Travaillez votre charisme, votre capacité à être totalement présent à votre public, le regarder, le faire participer, le remercier de son attention.

Lisez en votre interlocuteur pour ajuster votre discours à ses réactions.

Maîtrisez votre voix. C’est l’ambiance de votre discours, la mise en musique des mots. Elle peut être sérieuse, docte, lyrique, poétique, enjouée…

Mettez en scène votre propos avec des gestes explicites, presque du mime. Souvent, le corps le fait naturellement quand on est présent à son discours, par exemple en dessinant une sphère dans l’espace pour laisser imaginer la Terre… et captiver votre auditoire.

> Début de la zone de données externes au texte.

One subsystem of 364317.0 (lanl/friendlyNets), a genome-scale metabolic model of Verminephrobacter eiseniae: 5 reactions and 5 genes.
The model file names no subsystems; reactions are grouped by the subsystem or pathway that their identifiers have in BiGG, VMH, KEGG or MetaCyc.

1. galactarate hydro-lyase (5-dehydro-4-deoxy-D-glucarate-forming), EC 4.2.1.42
   D-Mucic acid → 5-Dehydro-4-deoxy-D-glucarate + H2O  (cytosol)
   Genes: WP_265305997.1

2. 5-Dehydro-4-deoxy-D-glucarate tartronate-semialdehyde-lyase, EC 4.1.2.20
   5-Dehydro-4-deoxy-D-glucarate ⇌ Pyruvate + Tartronate semialdehyde  (cytosol)
   Genes: WP_265305966.1

3. rxn02346, EC 4.1.2.20
   Pyruvate + Tartronate semialdehyde ⇌ 2-Dehydro-3-deoxy-D-glucarate  (cytosol)
   Genes: WP_265305966.1

4. L-Arabinonate hydro-lyase, EC 4.2.1.25
   L-Arabinonate → 2-Dehydro-3-deoxy-L-pentonate + H2O  (cytosol)
   Genes: WP_265298173.1 or WP_011808536.1

5. 2-Dehydro-3-deoxy-L-arabinonate hydro-lyase, EC 4.2.1.141, 4.2.1.43
   2-Dehydro-3-deoxy-L-pentonate → H2O + 2,5-Dioxopentanoate  (cytosol)
   Genes: WP_265307529.1

Subsystem: Ascorbate and aldarate metabolism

Faites passer des émotions. Votre discours touchera ses destinataires s’il fait appel au ressenti. La surprise, la nostalgie, l’humour, entre autres, permettent aux interlocuteurs de retenir plus facilement ce que vous êtes
en train de dire.

Respectez les conventions. Savoir « se tenir » en toutes circonstances, cela s’apprend chez un coach en image, dans les livres, sur internet…

Connaissez votre discours sur le bout des doigts pour vous libérer du « verbal » et vous focaliser sur la relation à l’autre, le non verbal.

Et surtout, pratiquez : plus vous discourrez, plus vous vous améliorerez… mais attention, faites-le sans vous formater et en gardant votre personnalité.

Pour aller plus loin

1. Le prénom a été modifié.

2. Réalisée sur un tout petit panel d’un seul genre (12 femmes), l’étude n’évaluait à l’instant T que la gestuelle de personnes évoquant leurs émotions. Bien que très difficiles à mesurer et largement repris, ces chiffres ne seraient pertinents qu’en situation de confession et non en entretien ou lors d’une opération de séduction.